[[ Task material, beginning ]]
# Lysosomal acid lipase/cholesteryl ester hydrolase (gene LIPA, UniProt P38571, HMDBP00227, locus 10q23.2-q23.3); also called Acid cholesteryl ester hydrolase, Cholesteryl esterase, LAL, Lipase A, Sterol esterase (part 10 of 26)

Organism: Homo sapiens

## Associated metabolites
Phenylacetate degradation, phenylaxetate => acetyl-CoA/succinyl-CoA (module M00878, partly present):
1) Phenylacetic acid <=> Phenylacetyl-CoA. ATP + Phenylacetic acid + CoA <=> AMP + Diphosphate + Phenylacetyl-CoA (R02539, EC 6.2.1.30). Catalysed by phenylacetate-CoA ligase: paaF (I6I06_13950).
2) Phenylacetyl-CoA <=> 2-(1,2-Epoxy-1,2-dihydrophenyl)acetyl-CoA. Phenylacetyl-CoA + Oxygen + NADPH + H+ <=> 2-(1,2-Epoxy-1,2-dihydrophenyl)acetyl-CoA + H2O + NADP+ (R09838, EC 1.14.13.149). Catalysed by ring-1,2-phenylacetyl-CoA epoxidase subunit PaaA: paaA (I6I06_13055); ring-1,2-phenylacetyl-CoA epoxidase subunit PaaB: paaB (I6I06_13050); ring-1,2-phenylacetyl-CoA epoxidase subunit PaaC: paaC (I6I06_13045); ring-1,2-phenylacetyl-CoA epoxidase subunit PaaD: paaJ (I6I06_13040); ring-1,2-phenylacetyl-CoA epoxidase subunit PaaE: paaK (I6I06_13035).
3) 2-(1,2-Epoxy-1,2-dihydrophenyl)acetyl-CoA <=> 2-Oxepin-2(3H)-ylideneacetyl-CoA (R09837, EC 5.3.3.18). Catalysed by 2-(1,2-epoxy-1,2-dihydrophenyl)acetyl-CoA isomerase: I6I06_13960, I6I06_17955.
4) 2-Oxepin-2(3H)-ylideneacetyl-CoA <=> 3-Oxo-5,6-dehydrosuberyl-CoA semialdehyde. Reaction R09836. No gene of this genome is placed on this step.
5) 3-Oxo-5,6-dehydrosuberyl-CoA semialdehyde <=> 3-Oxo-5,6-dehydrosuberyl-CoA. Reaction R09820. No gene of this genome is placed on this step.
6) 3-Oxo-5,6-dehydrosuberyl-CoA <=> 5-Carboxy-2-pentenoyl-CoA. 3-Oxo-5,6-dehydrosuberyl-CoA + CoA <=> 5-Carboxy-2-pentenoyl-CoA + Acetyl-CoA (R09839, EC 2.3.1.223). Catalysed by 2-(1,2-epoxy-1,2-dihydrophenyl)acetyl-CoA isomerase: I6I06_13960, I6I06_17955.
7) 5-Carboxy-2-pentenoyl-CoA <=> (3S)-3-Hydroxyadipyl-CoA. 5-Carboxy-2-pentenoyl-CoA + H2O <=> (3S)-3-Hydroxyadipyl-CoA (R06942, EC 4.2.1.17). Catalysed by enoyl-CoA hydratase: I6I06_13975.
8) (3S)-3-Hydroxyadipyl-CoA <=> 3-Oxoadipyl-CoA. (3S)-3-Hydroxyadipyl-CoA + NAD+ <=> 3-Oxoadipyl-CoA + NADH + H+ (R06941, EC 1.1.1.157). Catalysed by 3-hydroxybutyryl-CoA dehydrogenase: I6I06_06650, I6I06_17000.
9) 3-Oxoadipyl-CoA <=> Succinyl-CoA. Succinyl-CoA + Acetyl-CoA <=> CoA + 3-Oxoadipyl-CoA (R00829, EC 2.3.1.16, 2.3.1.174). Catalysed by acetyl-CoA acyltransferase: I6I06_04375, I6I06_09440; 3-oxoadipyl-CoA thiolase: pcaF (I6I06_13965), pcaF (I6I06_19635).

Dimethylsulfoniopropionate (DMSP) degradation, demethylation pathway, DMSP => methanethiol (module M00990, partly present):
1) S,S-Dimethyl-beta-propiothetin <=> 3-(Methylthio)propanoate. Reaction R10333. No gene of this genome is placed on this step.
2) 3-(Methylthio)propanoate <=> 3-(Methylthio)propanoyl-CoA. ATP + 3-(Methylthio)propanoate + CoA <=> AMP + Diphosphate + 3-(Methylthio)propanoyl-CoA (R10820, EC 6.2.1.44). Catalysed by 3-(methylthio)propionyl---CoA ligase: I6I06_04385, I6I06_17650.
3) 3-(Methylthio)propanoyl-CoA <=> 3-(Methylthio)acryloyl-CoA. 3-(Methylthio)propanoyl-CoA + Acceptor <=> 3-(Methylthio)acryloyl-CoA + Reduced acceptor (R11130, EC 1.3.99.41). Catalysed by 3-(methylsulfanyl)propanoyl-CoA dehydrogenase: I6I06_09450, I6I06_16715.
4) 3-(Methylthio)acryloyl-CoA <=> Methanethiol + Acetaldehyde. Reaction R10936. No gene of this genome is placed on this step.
[[ Task material, end ]]
[[ Task material, beginning ]]
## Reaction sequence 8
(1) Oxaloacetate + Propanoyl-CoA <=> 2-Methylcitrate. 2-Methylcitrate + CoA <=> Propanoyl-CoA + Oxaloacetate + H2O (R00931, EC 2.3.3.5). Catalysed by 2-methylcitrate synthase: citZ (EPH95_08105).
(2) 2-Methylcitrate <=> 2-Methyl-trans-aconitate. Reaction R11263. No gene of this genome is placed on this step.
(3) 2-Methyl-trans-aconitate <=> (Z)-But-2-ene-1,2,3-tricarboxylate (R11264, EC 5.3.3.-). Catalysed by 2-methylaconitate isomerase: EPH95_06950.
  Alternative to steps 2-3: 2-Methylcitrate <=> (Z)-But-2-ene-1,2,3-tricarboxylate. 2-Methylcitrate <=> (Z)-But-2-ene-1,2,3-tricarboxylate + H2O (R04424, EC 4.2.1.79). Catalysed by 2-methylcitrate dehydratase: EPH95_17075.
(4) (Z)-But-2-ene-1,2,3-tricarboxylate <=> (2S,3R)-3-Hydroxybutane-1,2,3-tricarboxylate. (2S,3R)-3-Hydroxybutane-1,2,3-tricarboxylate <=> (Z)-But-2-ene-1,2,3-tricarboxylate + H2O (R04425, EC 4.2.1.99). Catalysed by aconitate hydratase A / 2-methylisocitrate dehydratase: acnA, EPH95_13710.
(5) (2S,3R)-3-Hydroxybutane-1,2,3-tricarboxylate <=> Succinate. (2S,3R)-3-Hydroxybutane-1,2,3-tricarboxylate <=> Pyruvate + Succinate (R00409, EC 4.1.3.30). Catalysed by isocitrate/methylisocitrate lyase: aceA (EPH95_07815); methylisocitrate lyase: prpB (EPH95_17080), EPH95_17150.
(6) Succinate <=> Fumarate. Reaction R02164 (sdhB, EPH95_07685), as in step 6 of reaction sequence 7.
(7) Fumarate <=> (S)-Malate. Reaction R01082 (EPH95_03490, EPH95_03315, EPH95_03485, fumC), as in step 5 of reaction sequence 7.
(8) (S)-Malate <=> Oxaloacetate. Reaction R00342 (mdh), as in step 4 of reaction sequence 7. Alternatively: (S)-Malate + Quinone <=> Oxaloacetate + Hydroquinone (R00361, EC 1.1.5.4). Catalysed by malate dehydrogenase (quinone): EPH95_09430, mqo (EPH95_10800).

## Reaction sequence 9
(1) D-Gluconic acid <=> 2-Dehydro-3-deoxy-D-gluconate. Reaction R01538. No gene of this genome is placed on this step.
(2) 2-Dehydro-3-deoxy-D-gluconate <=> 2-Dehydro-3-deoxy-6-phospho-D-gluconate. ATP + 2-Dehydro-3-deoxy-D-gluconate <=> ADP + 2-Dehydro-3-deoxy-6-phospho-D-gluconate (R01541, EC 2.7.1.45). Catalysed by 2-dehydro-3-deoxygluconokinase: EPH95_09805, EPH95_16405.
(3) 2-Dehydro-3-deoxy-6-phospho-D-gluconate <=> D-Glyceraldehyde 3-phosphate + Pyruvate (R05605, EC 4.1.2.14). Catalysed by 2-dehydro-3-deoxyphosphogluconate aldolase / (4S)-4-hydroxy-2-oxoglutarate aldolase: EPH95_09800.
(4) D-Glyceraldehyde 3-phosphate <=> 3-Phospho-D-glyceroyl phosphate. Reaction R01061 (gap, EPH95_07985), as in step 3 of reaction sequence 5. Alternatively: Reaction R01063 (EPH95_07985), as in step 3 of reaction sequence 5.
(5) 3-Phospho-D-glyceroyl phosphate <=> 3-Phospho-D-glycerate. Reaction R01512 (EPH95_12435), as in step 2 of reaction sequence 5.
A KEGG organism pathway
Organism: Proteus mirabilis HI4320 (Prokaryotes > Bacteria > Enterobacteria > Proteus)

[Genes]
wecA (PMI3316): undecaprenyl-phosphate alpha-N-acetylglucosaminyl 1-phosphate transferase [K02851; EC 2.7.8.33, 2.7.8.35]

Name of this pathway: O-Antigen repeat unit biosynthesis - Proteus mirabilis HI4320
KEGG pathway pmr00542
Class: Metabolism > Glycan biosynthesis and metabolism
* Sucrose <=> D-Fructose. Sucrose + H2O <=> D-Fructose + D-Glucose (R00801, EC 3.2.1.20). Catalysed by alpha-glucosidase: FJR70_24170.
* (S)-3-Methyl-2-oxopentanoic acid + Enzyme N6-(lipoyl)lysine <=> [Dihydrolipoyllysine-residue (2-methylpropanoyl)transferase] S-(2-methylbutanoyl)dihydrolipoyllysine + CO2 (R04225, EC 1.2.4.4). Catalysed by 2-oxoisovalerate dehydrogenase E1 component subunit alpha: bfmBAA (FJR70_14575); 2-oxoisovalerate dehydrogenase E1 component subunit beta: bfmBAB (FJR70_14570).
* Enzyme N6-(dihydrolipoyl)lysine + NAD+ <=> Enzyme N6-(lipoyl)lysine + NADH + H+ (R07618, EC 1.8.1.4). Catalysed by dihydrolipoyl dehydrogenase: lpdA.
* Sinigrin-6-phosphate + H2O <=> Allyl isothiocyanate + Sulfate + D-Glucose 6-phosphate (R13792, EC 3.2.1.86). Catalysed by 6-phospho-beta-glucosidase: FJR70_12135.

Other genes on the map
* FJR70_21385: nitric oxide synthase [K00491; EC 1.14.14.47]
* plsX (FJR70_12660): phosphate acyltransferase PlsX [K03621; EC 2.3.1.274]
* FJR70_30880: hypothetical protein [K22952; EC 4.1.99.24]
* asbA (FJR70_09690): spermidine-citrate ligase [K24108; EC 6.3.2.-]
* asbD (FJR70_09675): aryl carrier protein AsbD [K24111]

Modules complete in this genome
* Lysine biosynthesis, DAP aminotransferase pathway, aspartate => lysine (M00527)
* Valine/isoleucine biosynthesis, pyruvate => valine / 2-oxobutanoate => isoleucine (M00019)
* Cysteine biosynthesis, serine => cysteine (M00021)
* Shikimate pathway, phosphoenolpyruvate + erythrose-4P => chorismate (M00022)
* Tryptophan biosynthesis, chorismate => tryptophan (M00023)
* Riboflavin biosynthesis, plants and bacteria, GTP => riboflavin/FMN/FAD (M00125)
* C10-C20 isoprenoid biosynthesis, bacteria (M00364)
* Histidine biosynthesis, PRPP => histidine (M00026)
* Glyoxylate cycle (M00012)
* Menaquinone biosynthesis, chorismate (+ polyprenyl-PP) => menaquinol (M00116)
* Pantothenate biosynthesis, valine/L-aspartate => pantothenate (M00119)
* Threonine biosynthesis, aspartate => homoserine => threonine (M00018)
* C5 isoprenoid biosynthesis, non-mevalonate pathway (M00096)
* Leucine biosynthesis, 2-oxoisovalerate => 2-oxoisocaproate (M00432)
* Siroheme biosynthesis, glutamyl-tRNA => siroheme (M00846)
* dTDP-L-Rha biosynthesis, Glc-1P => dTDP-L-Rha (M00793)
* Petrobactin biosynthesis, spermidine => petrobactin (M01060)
[[ Task material, end ]]
[[ Task material, beginning ]]
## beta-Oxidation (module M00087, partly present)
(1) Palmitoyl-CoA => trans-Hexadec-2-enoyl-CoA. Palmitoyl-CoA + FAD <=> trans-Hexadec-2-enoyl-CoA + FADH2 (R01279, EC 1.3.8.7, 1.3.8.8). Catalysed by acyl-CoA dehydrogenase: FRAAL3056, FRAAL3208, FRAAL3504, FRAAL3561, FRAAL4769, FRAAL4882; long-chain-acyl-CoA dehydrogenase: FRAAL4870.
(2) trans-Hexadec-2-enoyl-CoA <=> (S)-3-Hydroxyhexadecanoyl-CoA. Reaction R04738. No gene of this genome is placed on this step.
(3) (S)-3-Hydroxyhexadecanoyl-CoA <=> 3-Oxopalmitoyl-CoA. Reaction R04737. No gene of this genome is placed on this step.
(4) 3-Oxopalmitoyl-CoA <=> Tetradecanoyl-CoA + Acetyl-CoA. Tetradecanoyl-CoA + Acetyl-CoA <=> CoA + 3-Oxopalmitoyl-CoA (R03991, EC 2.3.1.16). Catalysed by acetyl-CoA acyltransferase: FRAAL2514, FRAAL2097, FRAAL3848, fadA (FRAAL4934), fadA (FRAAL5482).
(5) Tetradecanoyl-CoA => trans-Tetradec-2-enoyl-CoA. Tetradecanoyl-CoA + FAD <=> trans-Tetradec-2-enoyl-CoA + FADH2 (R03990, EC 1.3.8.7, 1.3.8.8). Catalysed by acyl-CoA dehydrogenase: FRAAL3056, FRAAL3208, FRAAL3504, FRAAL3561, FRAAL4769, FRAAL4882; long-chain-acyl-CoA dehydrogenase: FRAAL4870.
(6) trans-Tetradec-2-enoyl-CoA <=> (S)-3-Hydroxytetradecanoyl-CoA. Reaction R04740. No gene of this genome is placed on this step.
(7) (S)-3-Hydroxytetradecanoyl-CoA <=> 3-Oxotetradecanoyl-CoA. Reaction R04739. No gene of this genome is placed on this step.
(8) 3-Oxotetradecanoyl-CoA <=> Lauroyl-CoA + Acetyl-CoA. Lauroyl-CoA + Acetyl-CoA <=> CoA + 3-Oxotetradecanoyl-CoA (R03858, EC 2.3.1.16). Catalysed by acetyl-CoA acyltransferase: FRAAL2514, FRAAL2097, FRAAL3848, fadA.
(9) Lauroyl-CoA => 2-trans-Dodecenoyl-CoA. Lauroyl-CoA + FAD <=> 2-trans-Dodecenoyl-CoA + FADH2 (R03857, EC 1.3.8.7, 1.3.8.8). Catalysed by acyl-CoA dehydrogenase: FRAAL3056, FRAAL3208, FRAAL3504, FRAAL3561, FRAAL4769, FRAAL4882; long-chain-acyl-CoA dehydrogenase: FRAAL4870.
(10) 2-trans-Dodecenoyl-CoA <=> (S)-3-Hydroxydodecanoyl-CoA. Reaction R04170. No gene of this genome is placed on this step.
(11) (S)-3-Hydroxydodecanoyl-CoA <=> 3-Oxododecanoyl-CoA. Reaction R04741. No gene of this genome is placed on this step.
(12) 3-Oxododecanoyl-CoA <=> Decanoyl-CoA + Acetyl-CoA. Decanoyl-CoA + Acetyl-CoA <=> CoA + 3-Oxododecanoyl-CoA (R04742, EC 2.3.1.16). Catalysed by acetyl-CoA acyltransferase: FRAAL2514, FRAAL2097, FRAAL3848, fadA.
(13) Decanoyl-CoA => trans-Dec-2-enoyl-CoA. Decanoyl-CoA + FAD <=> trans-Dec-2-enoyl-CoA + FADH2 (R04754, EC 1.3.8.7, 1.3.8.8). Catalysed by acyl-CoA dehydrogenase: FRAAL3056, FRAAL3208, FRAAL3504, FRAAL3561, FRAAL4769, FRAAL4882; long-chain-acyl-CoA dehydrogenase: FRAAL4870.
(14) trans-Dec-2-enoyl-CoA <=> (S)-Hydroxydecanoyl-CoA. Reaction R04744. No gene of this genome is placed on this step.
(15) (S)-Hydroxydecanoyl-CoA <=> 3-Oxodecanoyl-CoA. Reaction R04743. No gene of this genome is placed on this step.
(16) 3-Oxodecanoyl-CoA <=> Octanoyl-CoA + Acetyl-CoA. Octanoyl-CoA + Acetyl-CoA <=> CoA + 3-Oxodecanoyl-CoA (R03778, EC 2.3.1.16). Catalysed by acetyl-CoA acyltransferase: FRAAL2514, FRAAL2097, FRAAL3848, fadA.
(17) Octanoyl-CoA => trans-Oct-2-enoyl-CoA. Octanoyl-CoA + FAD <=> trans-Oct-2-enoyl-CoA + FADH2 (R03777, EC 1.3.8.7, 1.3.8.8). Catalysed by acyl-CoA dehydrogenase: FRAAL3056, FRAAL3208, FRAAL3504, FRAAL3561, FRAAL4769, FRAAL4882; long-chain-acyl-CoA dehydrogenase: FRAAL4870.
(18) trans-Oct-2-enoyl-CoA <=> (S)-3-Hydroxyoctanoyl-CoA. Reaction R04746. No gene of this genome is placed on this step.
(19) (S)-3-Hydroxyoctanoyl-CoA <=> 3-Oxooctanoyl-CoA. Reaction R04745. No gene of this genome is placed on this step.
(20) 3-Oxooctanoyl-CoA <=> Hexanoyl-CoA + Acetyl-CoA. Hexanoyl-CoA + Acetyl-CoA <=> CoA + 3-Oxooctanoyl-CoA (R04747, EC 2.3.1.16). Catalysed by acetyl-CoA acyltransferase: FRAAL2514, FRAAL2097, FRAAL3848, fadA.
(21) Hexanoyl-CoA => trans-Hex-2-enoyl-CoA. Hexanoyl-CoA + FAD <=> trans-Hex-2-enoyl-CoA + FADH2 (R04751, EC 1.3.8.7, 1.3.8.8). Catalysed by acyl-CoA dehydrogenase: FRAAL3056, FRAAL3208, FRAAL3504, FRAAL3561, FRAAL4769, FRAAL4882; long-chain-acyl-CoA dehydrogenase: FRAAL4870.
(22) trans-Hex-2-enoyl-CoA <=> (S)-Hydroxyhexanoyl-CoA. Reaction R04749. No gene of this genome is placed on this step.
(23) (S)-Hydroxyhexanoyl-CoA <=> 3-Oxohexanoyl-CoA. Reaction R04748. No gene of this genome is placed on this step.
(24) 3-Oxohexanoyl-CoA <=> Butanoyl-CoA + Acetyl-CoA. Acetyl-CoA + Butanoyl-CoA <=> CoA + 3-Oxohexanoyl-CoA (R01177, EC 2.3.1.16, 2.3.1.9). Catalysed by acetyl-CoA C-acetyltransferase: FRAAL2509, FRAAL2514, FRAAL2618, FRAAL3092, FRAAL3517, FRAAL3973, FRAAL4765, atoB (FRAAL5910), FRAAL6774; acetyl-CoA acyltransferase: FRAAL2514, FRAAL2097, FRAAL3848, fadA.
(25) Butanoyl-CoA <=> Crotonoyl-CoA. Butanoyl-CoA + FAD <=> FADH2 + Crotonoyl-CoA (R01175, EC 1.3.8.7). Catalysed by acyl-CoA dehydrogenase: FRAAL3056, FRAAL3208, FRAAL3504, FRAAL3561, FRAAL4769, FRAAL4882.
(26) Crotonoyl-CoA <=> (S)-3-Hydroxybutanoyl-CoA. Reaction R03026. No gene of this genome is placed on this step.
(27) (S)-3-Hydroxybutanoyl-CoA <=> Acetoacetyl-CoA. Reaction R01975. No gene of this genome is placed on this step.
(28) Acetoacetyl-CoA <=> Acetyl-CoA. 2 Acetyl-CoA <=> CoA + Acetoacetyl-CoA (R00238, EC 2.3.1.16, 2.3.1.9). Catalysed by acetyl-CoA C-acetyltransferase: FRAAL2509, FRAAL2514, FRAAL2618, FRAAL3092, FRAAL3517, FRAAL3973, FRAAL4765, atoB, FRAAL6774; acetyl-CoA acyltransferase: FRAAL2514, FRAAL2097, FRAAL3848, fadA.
[[ Task material, end ]]
Problem.
Search the entries for the word "Succinate". Copy every line where it occurs.

Answer box.
(5) (2S,3R)-3-Hydroxybutane-1,2,3-tricarboxylate <=> Succinate. (2S,3R)-3-Hydroxybutane-1,2,3-tricarboxylate <=> Pyruvate + Succinate (R00409, EC 4.1.3.30). Catalysed by isocitrate/methylisocitrate lyase: aceA (EPH95_07815); methylisocitrate lyase: prpB (EPH95_17080), EPH95_17150.
(6) Succinate <=> Fumarate. Reaction R02164 (sdhB, EPH95_07685), as in step 6 of reaction sequence 7.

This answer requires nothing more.